**** GIVEN DATA
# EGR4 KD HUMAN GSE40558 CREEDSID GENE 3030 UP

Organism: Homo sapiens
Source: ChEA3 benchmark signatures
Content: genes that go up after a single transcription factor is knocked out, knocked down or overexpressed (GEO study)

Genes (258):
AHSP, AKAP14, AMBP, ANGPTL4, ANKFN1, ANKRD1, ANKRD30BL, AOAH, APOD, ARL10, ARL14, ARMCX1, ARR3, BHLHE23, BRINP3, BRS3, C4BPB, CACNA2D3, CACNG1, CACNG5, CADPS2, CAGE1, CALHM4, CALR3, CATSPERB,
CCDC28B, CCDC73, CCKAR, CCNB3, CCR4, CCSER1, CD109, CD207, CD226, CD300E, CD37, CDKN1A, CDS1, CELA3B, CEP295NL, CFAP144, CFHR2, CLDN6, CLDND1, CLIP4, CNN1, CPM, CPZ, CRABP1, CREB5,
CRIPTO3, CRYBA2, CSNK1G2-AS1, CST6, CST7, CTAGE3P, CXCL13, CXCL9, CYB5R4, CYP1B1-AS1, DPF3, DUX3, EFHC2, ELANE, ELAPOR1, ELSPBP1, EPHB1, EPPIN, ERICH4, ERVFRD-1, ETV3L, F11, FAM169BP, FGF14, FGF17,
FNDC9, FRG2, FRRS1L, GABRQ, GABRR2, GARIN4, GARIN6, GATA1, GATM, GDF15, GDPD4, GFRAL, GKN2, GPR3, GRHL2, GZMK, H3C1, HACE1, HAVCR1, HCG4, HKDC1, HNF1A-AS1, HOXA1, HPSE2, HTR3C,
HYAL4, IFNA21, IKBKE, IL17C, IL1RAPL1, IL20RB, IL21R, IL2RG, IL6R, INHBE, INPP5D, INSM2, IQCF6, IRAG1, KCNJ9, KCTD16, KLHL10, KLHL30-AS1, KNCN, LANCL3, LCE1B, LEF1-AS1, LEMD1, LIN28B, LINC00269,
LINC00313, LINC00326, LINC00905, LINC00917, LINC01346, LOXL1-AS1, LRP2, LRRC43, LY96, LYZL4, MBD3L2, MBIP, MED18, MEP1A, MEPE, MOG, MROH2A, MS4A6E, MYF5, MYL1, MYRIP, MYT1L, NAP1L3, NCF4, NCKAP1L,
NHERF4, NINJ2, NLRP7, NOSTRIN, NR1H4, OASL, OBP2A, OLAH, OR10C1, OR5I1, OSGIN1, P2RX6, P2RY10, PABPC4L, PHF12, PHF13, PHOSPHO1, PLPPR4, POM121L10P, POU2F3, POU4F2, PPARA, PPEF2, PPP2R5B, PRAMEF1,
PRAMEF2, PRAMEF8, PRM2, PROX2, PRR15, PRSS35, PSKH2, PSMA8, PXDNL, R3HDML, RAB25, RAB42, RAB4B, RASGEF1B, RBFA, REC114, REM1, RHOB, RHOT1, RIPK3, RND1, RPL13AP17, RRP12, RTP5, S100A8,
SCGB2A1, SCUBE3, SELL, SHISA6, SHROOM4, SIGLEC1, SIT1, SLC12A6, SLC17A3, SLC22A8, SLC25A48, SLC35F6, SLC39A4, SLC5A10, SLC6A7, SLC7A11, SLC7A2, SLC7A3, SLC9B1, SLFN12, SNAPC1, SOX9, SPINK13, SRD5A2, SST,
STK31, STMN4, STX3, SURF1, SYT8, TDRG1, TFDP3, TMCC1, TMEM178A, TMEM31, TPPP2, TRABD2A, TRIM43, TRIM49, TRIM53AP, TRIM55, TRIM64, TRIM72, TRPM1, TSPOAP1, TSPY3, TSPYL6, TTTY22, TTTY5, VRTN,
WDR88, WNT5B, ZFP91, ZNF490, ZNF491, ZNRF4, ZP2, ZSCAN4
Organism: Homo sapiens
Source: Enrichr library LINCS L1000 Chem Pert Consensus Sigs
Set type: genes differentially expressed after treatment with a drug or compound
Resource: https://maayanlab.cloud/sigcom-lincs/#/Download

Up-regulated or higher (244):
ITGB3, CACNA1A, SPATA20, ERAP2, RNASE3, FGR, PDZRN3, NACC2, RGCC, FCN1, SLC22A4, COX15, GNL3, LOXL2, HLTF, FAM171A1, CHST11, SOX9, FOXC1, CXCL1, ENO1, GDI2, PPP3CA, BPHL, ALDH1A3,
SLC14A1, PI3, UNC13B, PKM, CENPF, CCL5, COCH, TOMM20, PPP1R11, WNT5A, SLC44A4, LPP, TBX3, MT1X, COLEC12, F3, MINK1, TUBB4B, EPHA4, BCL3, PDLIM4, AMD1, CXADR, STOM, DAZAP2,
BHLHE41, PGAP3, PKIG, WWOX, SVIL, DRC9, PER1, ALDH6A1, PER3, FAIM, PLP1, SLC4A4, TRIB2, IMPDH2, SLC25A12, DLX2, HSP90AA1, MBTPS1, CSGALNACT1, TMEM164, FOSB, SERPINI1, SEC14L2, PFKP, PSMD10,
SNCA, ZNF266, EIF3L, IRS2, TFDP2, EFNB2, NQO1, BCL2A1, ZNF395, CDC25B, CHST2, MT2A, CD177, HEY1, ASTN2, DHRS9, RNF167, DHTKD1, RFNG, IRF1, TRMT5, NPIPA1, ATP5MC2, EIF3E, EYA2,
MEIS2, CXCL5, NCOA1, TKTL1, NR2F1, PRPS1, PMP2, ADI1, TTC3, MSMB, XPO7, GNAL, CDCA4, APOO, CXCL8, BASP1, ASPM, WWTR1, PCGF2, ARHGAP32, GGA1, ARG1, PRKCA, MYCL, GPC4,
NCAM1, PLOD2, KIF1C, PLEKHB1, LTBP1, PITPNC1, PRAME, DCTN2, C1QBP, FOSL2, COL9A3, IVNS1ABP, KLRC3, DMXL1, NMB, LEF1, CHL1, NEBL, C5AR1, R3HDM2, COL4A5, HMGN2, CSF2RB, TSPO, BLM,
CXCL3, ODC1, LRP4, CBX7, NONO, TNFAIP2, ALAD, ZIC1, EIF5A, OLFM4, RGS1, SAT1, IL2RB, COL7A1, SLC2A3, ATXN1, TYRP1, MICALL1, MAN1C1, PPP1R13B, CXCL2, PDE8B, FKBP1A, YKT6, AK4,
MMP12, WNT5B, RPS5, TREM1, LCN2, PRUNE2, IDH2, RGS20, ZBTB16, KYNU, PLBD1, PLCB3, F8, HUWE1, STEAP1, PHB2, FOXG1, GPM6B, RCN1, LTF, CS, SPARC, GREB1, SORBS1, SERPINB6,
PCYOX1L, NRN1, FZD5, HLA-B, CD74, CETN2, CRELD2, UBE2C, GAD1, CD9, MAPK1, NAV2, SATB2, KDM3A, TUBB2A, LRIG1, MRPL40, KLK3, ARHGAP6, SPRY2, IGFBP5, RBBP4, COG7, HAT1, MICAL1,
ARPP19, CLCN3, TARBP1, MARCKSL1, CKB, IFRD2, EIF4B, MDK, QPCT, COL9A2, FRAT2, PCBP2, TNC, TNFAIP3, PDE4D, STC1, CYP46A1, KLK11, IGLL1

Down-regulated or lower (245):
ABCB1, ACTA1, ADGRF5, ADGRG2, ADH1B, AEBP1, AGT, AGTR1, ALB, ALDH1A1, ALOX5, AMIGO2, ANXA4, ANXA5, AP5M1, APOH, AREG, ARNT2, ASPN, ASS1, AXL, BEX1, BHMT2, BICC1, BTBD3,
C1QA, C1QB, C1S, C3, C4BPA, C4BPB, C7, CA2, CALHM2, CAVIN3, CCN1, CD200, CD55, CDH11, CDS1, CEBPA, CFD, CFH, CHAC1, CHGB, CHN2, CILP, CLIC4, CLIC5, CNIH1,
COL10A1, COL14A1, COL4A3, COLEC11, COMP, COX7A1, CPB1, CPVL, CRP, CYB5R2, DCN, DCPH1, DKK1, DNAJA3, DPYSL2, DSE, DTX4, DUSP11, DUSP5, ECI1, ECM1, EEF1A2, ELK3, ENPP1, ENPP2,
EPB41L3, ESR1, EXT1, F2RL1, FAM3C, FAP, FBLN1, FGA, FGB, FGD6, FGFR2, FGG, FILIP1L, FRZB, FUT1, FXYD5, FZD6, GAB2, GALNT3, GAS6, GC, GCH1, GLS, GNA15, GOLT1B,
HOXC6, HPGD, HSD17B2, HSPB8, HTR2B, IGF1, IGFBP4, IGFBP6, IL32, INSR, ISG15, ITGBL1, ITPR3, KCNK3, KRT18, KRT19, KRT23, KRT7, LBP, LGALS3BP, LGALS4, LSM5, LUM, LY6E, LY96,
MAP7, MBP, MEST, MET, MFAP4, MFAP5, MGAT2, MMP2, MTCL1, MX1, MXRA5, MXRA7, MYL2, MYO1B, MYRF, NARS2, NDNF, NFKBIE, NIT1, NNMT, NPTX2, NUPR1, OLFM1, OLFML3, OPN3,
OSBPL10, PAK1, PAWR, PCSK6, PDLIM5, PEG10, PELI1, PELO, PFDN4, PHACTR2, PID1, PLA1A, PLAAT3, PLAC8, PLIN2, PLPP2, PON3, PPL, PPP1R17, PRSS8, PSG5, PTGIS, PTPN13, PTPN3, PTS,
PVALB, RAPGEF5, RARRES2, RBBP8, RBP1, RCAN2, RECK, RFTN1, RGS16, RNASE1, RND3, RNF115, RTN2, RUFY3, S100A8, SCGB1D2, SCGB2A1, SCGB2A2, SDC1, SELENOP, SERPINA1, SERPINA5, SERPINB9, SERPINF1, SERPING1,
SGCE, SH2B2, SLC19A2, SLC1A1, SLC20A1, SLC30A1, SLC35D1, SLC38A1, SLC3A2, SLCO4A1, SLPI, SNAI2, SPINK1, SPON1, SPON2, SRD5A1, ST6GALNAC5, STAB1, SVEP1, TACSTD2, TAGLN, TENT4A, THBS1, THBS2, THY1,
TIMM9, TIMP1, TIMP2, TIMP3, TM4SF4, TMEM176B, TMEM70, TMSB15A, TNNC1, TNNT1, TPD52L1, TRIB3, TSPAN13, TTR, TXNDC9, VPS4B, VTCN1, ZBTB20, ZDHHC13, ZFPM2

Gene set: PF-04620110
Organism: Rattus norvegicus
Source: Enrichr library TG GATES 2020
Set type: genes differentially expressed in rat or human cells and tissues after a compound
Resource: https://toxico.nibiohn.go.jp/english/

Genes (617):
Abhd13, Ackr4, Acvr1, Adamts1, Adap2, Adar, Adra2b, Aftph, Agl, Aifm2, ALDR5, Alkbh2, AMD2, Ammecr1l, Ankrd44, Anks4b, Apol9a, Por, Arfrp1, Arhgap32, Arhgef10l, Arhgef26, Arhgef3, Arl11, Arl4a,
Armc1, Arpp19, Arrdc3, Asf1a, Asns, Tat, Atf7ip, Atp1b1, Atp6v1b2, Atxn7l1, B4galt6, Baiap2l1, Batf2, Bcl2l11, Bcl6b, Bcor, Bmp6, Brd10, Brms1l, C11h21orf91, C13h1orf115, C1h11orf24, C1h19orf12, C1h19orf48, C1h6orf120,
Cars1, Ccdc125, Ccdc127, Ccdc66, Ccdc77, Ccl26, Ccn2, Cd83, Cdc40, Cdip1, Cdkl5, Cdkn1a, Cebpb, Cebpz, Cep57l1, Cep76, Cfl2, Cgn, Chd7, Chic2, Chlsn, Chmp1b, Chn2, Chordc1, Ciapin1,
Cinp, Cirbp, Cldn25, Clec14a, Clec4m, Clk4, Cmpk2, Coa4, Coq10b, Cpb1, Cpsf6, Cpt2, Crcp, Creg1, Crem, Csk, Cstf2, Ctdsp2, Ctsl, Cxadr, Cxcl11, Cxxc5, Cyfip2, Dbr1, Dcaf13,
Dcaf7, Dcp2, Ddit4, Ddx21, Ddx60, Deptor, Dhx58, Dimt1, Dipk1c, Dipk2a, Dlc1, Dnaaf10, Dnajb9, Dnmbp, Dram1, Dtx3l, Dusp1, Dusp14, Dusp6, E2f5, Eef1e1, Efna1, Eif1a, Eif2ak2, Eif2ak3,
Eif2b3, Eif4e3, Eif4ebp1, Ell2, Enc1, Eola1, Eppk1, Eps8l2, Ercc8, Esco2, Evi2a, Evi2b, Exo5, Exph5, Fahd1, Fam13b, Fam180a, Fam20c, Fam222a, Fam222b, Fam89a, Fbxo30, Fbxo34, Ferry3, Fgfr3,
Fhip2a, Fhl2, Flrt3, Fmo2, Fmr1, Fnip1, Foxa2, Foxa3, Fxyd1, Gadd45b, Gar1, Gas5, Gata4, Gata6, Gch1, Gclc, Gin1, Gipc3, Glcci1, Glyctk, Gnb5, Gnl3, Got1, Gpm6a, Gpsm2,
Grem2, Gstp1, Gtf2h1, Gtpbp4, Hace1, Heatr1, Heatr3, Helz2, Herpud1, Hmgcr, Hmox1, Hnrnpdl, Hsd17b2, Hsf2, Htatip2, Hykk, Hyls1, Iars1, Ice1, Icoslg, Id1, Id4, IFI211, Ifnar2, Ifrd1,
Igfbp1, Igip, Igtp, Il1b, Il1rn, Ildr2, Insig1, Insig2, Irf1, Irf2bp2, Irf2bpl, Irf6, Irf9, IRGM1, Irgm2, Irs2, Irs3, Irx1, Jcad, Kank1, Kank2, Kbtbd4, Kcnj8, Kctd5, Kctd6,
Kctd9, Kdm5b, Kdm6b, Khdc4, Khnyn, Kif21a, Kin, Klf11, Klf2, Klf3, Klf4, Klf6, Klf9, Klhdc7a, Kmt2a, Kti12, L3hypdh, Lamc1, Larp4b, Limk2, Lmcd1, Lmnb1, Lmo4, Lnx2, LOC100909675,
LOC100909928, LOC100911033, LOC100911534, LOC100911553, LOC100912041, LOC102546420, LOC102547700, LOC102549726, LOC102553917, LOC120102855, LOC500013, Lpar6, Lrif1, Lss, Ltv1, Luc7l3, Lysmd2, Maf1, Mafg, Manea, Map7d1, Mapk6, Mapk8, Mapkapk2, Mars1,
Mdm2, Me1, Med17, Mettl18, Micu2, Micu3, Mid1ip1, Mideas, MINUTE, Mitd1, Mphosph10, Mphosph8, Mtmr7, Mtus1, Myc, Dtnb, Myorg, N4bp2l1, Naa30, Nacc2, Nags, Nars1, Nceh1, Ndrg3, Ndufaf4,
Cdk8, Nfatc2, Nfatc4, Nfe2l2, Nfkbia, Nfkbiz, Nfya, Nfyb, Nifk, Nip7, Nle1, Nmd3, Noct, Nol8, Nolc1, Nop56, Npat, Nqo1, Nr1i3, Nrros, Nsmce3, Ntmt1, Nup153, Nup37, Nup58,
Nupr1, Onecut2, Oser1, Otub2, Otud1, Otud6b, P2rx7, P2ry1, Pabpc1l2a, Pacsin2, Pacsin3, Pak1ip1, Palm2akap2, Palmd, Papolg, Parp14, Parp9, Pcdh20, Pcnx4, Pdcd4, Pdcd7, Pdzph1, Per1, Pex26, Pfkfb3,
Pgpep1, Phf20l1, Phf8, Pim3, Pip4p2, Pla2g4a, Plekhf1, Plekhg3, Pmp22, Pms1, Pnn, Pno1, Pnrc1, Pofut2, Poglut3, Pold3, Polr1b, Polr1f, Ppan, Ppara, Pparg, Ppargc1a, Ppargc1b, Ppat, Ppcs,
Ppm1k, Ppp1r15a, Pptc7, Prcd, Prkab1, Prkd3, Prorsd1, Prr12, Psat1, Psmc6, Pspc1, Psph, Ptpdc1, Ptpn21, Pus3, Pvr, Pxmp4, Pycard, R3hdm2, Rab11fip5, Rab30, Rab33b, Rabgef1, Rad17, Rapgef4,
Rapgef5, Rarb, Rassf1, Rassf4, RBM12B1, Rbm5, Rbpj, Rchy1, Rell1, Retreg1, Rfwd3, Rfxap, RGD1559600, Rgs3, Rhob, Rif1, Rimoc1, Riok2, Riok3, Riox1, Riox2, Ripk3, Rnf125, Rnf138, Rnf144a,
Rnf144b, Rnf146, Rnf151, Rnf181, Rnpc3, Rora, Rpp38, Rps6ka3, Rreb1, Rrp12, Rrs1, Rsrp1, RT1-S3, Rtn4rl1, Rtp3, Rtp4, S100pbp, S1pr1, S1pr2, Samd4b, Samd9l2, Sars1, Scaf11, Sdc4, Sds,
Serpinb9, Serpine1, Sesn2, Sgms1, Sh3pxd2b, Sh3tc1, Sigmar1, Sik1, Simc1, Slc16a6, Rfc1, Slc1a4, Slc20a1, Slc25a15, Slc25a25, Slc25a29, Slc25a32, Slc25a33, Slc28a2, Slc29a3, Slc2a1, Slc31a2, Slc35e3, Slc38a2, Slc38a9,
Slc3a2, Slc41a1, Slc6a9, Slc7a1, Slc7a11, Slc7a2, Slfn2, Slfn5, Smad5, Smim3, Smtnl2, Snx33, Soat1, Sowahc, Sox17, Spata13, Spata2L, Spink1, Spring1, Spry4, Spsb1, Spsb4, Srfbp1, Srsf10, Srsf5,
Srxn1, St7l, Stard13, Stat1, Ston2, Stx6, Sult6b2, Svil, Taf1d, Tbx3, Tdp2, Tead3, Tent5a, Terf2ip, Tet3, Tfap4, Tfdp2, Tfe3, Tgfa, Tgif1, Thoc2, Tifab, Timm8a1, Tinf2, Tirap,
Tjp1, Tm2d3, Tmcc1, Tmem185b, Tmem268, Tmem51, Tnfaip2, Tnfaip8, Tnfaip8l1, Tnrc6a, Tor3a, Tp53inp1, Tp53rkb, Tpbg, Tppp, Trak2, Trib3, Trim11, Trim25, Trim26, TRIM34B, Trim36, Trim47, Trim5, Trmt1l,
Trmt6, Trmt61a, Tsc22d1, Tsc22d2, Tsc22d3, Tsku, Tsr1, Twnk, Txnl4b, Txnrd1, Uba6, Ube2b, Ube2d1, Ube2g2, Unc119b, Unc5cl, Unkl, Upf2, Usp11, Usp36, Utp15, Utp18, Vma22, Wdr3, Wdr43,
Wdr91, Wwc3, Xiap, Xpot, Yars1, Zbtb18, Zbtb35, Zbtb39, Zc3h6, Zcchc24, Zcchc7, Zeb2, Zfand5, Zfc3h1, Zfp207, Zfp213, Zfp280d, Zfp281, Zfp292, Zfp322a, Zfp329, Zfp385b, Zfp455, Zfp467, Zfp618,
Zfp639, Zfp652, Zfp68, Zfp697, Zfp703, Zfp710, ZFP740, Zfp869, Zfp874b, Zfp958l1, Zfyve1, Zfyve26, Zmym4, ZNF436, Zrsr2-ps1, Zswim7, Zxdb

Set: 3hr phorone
********
Please state how many lines in the entries above include the string "after", and write only that number.

» **WRITTEN RESPONSE**
3